Filippenzen 3

1Ten slotte, broeders en zusters, verheug u in de Heer …

Voortgaan op de ingeslagen weg

U nogmaals hetzelfde schrijven is voor mij een kleine moeite, en u geeft het zekerheid. 2Pas op voor de honden, pas op voor de saboteurs, pas op voor de versnedenen! 3Want wij zijn de besnedenen, wij die God aanbidden in de Geest, onze roem zoeken in Christus Jezus en niet op onszelf vertrouwen, 4hoewel ik met recht en reden op mezelf zou kunnen vertrouwen. Als anderen menen op zichzelf te kunnen vertrouwen, dan ik zeker: 5ik ben besneden op de achtste dag, ik behoor tot Israëls geslacht, tot de stam Benjamin, ik ben een geboren en getogen Hebreeër; naar de wet ben ik een farizeeër, 6wat mijn ijver aangaat een vervolger van de kerk, en wat betreft gerechtigheid op grond van de wet ben ik volmaakt.
7Maar wat winst voor mij was, ben ik omwille van Christus gaan beschouwen als verlies. 8Sterker nog, ik beschouw alles als verlies, want het kennen van mijn Heer Christus Jezus gaat alles te boven.

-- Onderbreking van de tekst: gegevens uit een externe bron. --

Genes (106): ACACA, ACTR3, ACVR1C, ADD1, ALG14, ANXA1, ARF6, ARHGAP42, ATP2B1, B4GALNT2, B4GAT1, C1QBP, CASK, CCT3, CD59, CD63, COTL1, CPE, CXCL10, CXCR4, DDX10, DEGS1, DKK1, DRG1, EBNA1BP2, ELOB, EXOSC7, FKBP11, FOXRED2, GALNT13, GFAP, GPD1L, GPER1, GRAMD1C, GRAMD4, GSPT2, HSCB, HSPBP1, HTRA1, IDS, IKBKB, IL6R, ITGA4, JPT2, LGALS3, LTBP4, MAPKAP1, MCTP1, MEF2C, MFN2, MOAP1, MRPL21, MSN, NDUFAF2, NDUFC1, NENF, NEURL1, NOL6, PARK7, PDGFC, PDGFRA, PGRMC1, PIK3CG, PIK3R2, PIP5K1C, PKN1, PLCB1, PMAIP1, POGLUT1, PPP3CA, PRKAR1A, PTPRC, RAB7A, RAC2, RAG1, RHOD, RIPK3, SALL1, SDCBP, SEMA4F, SGK3, SIGMAR1, SIX2, SLC25A5, SNX12, SOAT1, SOCS5, STX1A, SUCLA2, SUCO, SUGT1, SWAP70, SYNDIG1, TGM2, TIPARP, TMOD2, TNFRSF21, TNFRSF9, TNFSF4, TRAPPC3, TSFM, TTC36, TUBA1A, UBA52, UQCRB, WFS1
Column: NIHMS2045162-supplement-Supplementary_Table_2.xls-GO_MSC-MEMvsMSC-KSHVMEM_Long-Unnamed_92

Paper: PMC12068558 (part 11 of 19)
Paper: PMC7794247
Source: Rummagene, which extracts columns of genes from supplementary tables. Genes are given as human symbols even where the study used another organism, and not in the table's order.

Column: 41598_2020_79378_MOESM2_ESM.docx-0-Gene_names
Caption: TS and biopsies were taken from five defined regions on the TS area (Fig. **S1**)  Supplementary figures and tables
Genes (26): CCS, CLIC4, COXFA4L3, DNAJB6, EMC1, F8A1, HOPX, IL6, IPO4, LGMN, LY6G6C, MMP1, MX1, NEFL, NTPCR, PPM1F, RAB10, RAB38, RPS6KA1, SH3KBP1, SPRR2G, SRP14, STXBP5, THBS2, TOMM6, WFIKKN1

Column: 41598_2020_79378_MOESM2_ESM.docx-1-Gene_names
Caption: TS and biopsies were taken from five defined regions on the TS area (Fig. **S1**)  Supplementary figures and tables
Genes (37): ALDH18A1, APOB, ATOH1, C4BPA, CAB39, COXFA4L3, CTSK, CTSZ, CYRIB, DEFB4A, F2, GLRX, HMOX1, HOPX, IFITM3, IL6, LASP1, LY6G6C, MMP1, MMP2, MMP3, MX1, NCF2, NDUFS5, PPIF, RAB38, SH3KBP1, SLC7A5, SNCA, SPRR2B, SPRR2G, SRP14, TAGLN, TES, TMED4, VIT, VPS28

Column: 41598_2020_79378_MOESM2_ESM.docx-2-Gene_names
Caption: TS and biopsies were taken from five defined regions on the TS area (Fig. **S1**)  Supplementary figures and tables
Genes (16): APOM, ATOH1, CHD4, CNN1, CNPY3, IPO4, KLK11, MATN1, NAXD, OXLD1, PHETA1, RAB25, RPS6KA1, SLC7A5, VIT, WASHC4

Column: 41598_2020_79378_MOESM2_ESM.docx-3-Gene_names
Caption: TS and biopsies were taken from five defined regions on the TS area (Fig. **S1**)  Supplementary figures and tables
Genes (7): CRIP1, DCT, GAB1, HMGB2, NHEJ1, OAS3, POLR2B

Column: 41598_2020_79378_MOESM2_ESM.docx-5-Gene_names
Caption: TS and biopsies were taken from five defined regions on the TS area (Fig. **S1**)  Supplementary figures and tables
Genes (36): ADH5, AIF1, ALDOA, BDH2, CBR1, CLIC1, COTL1, CPT1C, CSRP1, DDAH1, DDX17, DUS3L, F11R, FERMT3, FKBP5, FLNA, GSTP1, LEPR, MMP1, MMP2, MMP9, OXSR1, PABPN1, PARVA, PEPD, PGK1, PLCG1, PPIA, PSME2, PTGES, STAT1, STX4, TPP1, TPT1, TYRP1, UBB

Om Hem heb ik alles prijsgegeven, en ik beschouw alles als vuilnis als het erom gaat Christus te winnen 9en één te zijn met Hem; mijn gerechtigheid steunt niet op de wet maar op het geloof in Christus: zij komt van God en steunt op het geloof. 10Ik wil Christus kennen, de kracht van zijn opstanding en de gemeenschap met zijn lijden; ik wil steeds meer op Hem lijken in zijn dood 11om eens te mogen komen tot de opstanding uit de doden.
12Niet dat ik dat alles al bereikt heb of al volmaakt ben! Maar ik streef er vurig naar het te grijpen, gegrepen als ik ben door Christus Jezus. 13Nee, broeders en zusters, ik beeld mij niet in dat ik het al in mijn bezit heb. Alleen dit: vergetend wat achter me ligt en me richtend op wat voor me ligt, 14streef ik naar het doel: de prijs van de hemelse roeping, die God in Christus Jezus tot mij richt.
15Laten wij, ‘volmaakten’, er zo over denken; en als u op een of ander punt anders denkt, zal God u ook dat openbaren. 16Laten wij in ieder geval op de ingeslagen weg voortgaan.
17Broeders en zusters, volg mijn voorbeeld en kijk naar hen die zich gedragen naar het voorbeeld dat wij u gegeven hebben. 18Want velen leiden een leven – ik heb u al vaak over hen gesproken maar nu herhaal ik het onder tranen – als vijanden van het kruis van Christus. 19Hun einde is de ondergang, hun god is hun buik, ze stellen hun eer in schande, zij hebben hun zinnen gezet op het aardse. 20Maar óns vaderland is in de hemel, vanwaar wij ook onze redder verwachten, de Heer Jezus Christus. 21Hij zal ons armzalig lichaam veranderen en het gelijkvormig maken aan zijn verheerlijkt lichaam, met dezelfde kracht die Hem ook in staat stelt alles aan zich te onderwerpen.